Our family place at Separation Creek was shared. As with so many of the holiday houses there and at Wye River, its informality provided a particular welcome to friends, friends of friends, and well beyond.
Redolent of sea salt and eucalyptus oils, a generally musty smell folded around you every time you reopened the house after being away.
It must be something about wetsuits, old newspapers, shells, and slightly too well worn rugs and couches that unite to provide an unmistakable "holiday ahead" aroma.
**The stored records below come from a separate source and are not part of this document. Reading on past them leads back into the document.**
Pathway: ABC transporters - Streptomyces pratensis
KEGG pathway sfa02010
Organism: Streptomyces pratensis (Prokaryotes > Bacteria > Actinomycetota > Streptomyces)
Class: Environmental Information Processing > Membrane transport

The ATP-binding cassette (ABC) transporters form one of the largest known protein families, and are widespread in bacteria, archaea, and eukaryotes. They couple ATP hydrolysis to active transport of a wide variety of substrates such as ions, sugars, lipids, sterols, peptides, proteins, and drugs. The structure of a prokaryotic ABC transporter usually consists of three components; typically two integral membrane proteins each having six transmembrane segments, two peripheral proteins that bind and hydrolyze ATP, and a periplasmic (or lipoprotein) substrate-binding protein. Many of the genes for the three components form operons as in fact observed in many bacterial and archaeal genomes. On the other hand, in a typical eukaryotic ABC transporter, the membrane spanning protein and the ATP-binding protein are fused, forming a multi-domain protein with the membrane-spanning domain (MSD) and the nucleotide-binding domain (NBD).

## Interactions and regulation (reference wiring, genes placed by orthology)
- Orthophosphate is linked to the complex of Sfla_2906 [pstB] + Sfla_2905 [pstA] + Sfla_2904 [pstC] + Sfla_3367 [pstS]/Sfla_2903 [pstS] (relation type not given).
- Teichoic acid is linked to the complex of Sfla_3907 [tagH]/Sfla_0649 [tagH] + Sfla_0650 [tagG]/Sfla_3908 [tagG] (relation type not given).
- Taurine is linked to the complex of Sfla_5394 [tauB] + Sfla_5396 [tauC] + Sfla_5395 [tauA] (relation type not given).
- Alkanesulfonate is linked to the complex of Sfla_1148 [ssuB] + Sfla_1149 [ssuC] + Sfla_1147 [ssuA] (relation type not given).
- Hemine is linked to the complex of Sfla_2708 [hrtA]/Sfla_1030 [hrtA] + Sfla_1031 [hrtB]/Sfla_2707 [hrtB] (relation type not given).
- Oleandomycin is linked to the complex of Sfla_4577 [oleC4] + Sfla_4576 [oleC5] (relation type not given).
- Spermidine/Putrescine is linked to the complex of Sfla_1668 [potA] + Sfla_1667 [potB] + Sfla_1666 [potC] + Sfla_1669 [potD] (relation type not given).
- Thiamine is linked to the complex of Sfla_1684 [thiQ] + Sfla_1685 [thiP] + Sfla_1686 [thiB] (relation type not given).
- Molybdate is linked to the complex of Sfla_0623 [modC] + Sfla_0622 [modB] + Sfla_0621 [modA] (relation type not given).
- L-Glutamate is linked to the complex of Sfla_1574 [gluA]/Sfla_1003 [gluA] + Sfla_1577 [gluD]/Sfla_1000 [gluD] + Sfla_1576 [gluC]/Sfla_1001 [gluC] + Sfla_1575 [gluB]/Sfla_1002 [gluB] (relation type not given).
- Maltose/Maltodextrin is linked to Sfla_2821 [msmX] (relation type not given).
- Betaine/Choline/L-Proline is linked to the complex of Sfla_5221 [proV]/Sfla_0759 [proV] + Sfla_5222 [proW]/Sfla_0758 [proW] + Sfla_0757 [proX] (relation type not given).
- Betaine/Choline/L-Proline is linked to the complex of Sfla_3966 [opuA]/Sfla_3473 [opuA] + Sfla_3965 [opuBD] group (Sfla_3965 [opuBD], Sfla_3967 [opuBD], Sfla_3474 [opuBD], Sfla_3475 [opuBD]) + Sfla_3964 [opuC]/Sfla_3476 [opuC] (relation type not given).
- Galactose oligosaccharide/Cyclomaltodextrin/Maltodextrin is linked to the complex of Sfla_2821 [msmX] + Sfla_4600 [ganQ] + Sfla_4599 [ganP] + Sfla_4598 [cycB] (relation type not given).
- L-Valine/L-Leucine/L-Isoleucine is linked to the complex of Sfla_0919 [livF]/Sfla_4507 [livF]/Sfla_4821 [livF] + Sfla_0918 [livG]/Sfla_4508 [livG]/Sfla_4822 [livG] + Sfla_0916 [livM]/Sfla_4505 [livM]/Sfla_4823 [livM] + Sfla_0917 [livH]/Sfla_4506 [livH]/Sfla_4824 [livH] + Sfla_4509 [livK]/Sfla_4825 [livK]/Sfla_2660 [livK] (relation type not given).
- Melibiose/Raffinose/Isomaltotriose is linked to the complex of Sfla_2821 [msmX] + Sfla_6360 [msmG] + Sfla_6361 [msmF] + Sfla_6362 [msmE] (relation type not given).
- Mannitol/D-Sorbitol is linked to the complex of Sfla_2821 [msmX] + Sfla_5877 [smoG] + Sfla_5876 [smoF] + Sfla_5875 [smoE] (relation type not given).
- D-Methionine is linked to the complex of Sfla_5276 [metN] + Sfla_5277 [metI] + Sfla_5278 [metQ] (relation type not given).
- Sucrose/Maltose/alpha,alpha-Trehalose is linked to the complex of Sfla_3920 [aglE] + Sfla_2821 [msmX] + Sfla_3918 [aglG] + Sfla_3919 [aglF] (relation type not given).
- Aldotetraouronic acid is linked to the complex of Sfla_0767 [lplC] + Sfla_0766 [lplB] + Sfla_0765 [lplA] (relation type not given).
- Oligopeptide is linked to the complex of Sfla_2177 [oppF]/Sfla_2172 [oppF] + Sfla_2173 [oppD]/Sfla_2178 [oppD] + Sfla_2179 [oppC]/Sfla_2174 [oppC] + Sfla_2180 [oppB]/Sfla_2175 [oppB] + Sfla_2181 [oppA]/Sfla_2176 [oppA] (relation type not given).
- alpha,alpha-Trehalose/Maltose is linked to Sfla_4052 [thuE] (relation type not given).
- N-Acetyl-D-glucosamine is linked to the complex of Sfla_1232 [ngcG] + Sfla_1233 [ngcF] + Sfla_1234 [ngcE] (relation type not given).
- Cellobiose is linked to the complex of Sfla_2821 [msmX] + Sfla_4094 [cebG] + Sfla_4093 [cebF] + Sfla_4092 [cebE] (relation type not given).
- alpha-1,5-L-Arabinobiose/alpha-1,5-L-Arabinotriose/alpha-1,5-L-Arabinotetraose is linked to Sfla_2821 [msmX] (relation type not given).
- Chitobiose is linked to the complex of Sfla_2055 [dasC]/Sfla_3950 [dasC]/Sfla_1060 [dasC] + Sfla_3949 [dasB]/Sfla_2056 [dasB]/Sfla_1059 [dasB] + Sfla_1058 [dasA] group (Sfla_1058 [dasA], Sfla_0410 [dasA], Sfla_2057 [dasA], Sfla_3948 [dasA]) + Sfla_2821 [msmX] (relation type not given).
- Xylobiose is linked to the complex of Sfla_5736 [bxlG] + Sfla_5735 [bxlF] + Sfla_5734 [bxlE] (relation type not given).
- Phospholipid is linked to the complex of Sfla_0711 [mlaF] + Sfla_0709 [mlaE]/Sfla_0710 [mlaE] + Sfla_0705 [mlaD] group (Sfla_0705 [mlaD], Sfla_0703 [mlaD], Sfla_0704 [mlaD], Sfla_0706 [mlaD], Sfla_0707 [mlaD], Sfla_0708 [mlaD]) (relation type not given).
- Coelichelin/Fe-enterobactin is linked to the complex of Sfla_4109 [desE] group (Sfla_4109 [desE], Sfla_5922 [desE], Sfla_4522 [fagD], Sfla_0310 [fagD], Sfla_1797 [fagD]) + Sfla_0313 [fepD] group (Sfla_0313 [fepD], Sfla_1800 [fepD], Sfla_2747 [fepD], Sfla_5029 [fepD]) + Sfla_0311 [fepC] group (Sfla_0311 [fepC], Sfla_1798 [fepC], Sfla_2749 [fepC], Sfla_5031 [fepC]) + Sfla_0312 [fepG] group (Sfla_0312 [fepG], Sfla_1799 [fepG], Sfla_2748 [fepG], Sfla_5030 [fepG]) (relation type not given).
- Fe(III)hydroxamate is linked to the complex of Sfla_0317 [fhuD]/Sfla_1452 [fhuD] + Sfla_0318 [fhuB]/Sfla_1451 [fhuB] + Sfla_0316 [fhuC]/Sfla_1453 [fhuC] (relation type not given).
- D-Glucose/D-Mannose is linked to Sfla_2821 [msmX] (relation type not given).
- Adenosine/Inosine/Uridine is linked to the complex of Sfla_2370 [bmpA]/Sfla_3739 [bmpA] + Sfla_3736 [nupC]/Sfla_2367 [nupC] + Sfla_2369 [nupA]/Sfla_3738 [nupA] + Sfla_3737 [nupB]/Sfla_2368 [nupB] (relation type not given).
- Zinc cation is linked to the complex of Sfla_4355 [znuC] + Sfla_4354 [znuB] + Sfla_4356 [znuA] (relation type not given).
- D-Xylose is linked to the complex of Sfla_1226 [xylG] + Sfla_1225 [xylH] + Sfla_1227 [xylF] (relation type not given).
- AI-2/D-Ribose/D-Xylose is linked to the complex of Sfla_0828 [rbsA]/Sfla_0846 [rbsA] + Sfla_0845 [rbsC] + Sfla_0844 [rbsB]/Sfla_0827 [rbsB] (relation type not given).
- D-Galactofuranose is linked to the complex of Sfla_5900 [ytfQ] + Sfla_5901 [ytfR] + Sfla_5902 [ytfT]/Sfla_5903 [ytfT] (relation type not given).
- Cobalt ion is linked to the complex of Sfla_0503 [cbiQ]/Sfla_3726 [cbiQ] + Sfla_3725 [cbiM]/Sfla_0501 [cbiM] + Sfla_0504 [cbiO]/Sfla_3727 [cbiO] + Sfla_0502 [cbiN] (relation type not given).
- Nickel is linked to the complex of Sfla_0503 [cbiQ]/Sfla_3726 [cbiQ] + Sfla_3725 [cbiM]/Sfla_0501 [cbiM] + Sfla_0504 [cbiO]/Sfla_3727 [cbiO] (relation type not given).
- Biotin is linked to Sfla_4249 [bioY] (relation type not given).
- D-Rhamnose is linked to the complex of Sfla_4198 [rhaT] + Sfla_4196 [rhaQ] + Sfla_4197 [rhaP] + Sfla_4195 [rhaS] (relation type not given).
- Biotin is linked to the complex of Sfla_4497 [ecfT] + Sfla_4249 [bioY] (relation type not given).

Within a day or two the aroma would be augmented by cooking and transmogrify to become the "Wye River sleeping sickness" - an aura of relaxation and happiness combined such that people slept - on couches, in chairs, in hammocks and banana lounges, as well as in beds - at all hours, in between swims, surfs, coffees, nippers, fetes, meals and beers.
The character of our place was typical of the "owner-built" houses that dotted the slopes of our twin hamlets. Sure, we cheated and had great professional help, but the investment of time and family that is literally built into such houses cannot be replaced by million-dollar budgets.
As anyone who has fought and wrangled and wrestled and cursed and sworn to get building materials to where they need to be on 30-degreeplus slopes will know, there is enormous satisfaction in closing the door once it is built. Perching on homemade scaffolding half-a-dozen metres off the deck while you paint sure brings you closer to nature.
Straight and level and vertical become subjective terms when applied to houses built at Wye and Sep, as anyone who walked Paddy's Path will know.
Our place was built using secondhand along with new materials. Much came from the demolition of the Large Lecture Theatre in the School of Botany at the University of Melbourne.
Beautiful old messmate floorboards, blackwood stools and benches, and even a linen press made from an old herbarium cupboard were features. So too were the stairs, banisters and handrails and window seat that were also crafted from salvaged blackwood, and structural beams of oregon, still as good as new.
An irony is that generations of foresters were taught about the ecology and management of forests in that large lecture theatre, or LLT, as it was known. They learnt about fire. They walked across the messmate floorboards that, in a different age, were routinely scrubbed to a sheen by dedicated cleaners. They parked their backsides on the blackwood stools and etched their names and witticisms into the benchtops. But they learnt and then practised what they had learnt in the forests of Victoria.
Many who visited our place heard that history, if they asked. Not that it meant too much in that setting. The house was not a museum or a library or a university - far from it. But nearly everyone could see the risks. Dense bluegum forest behind and a one-lane road ensured we diligently cleared and hoped every year.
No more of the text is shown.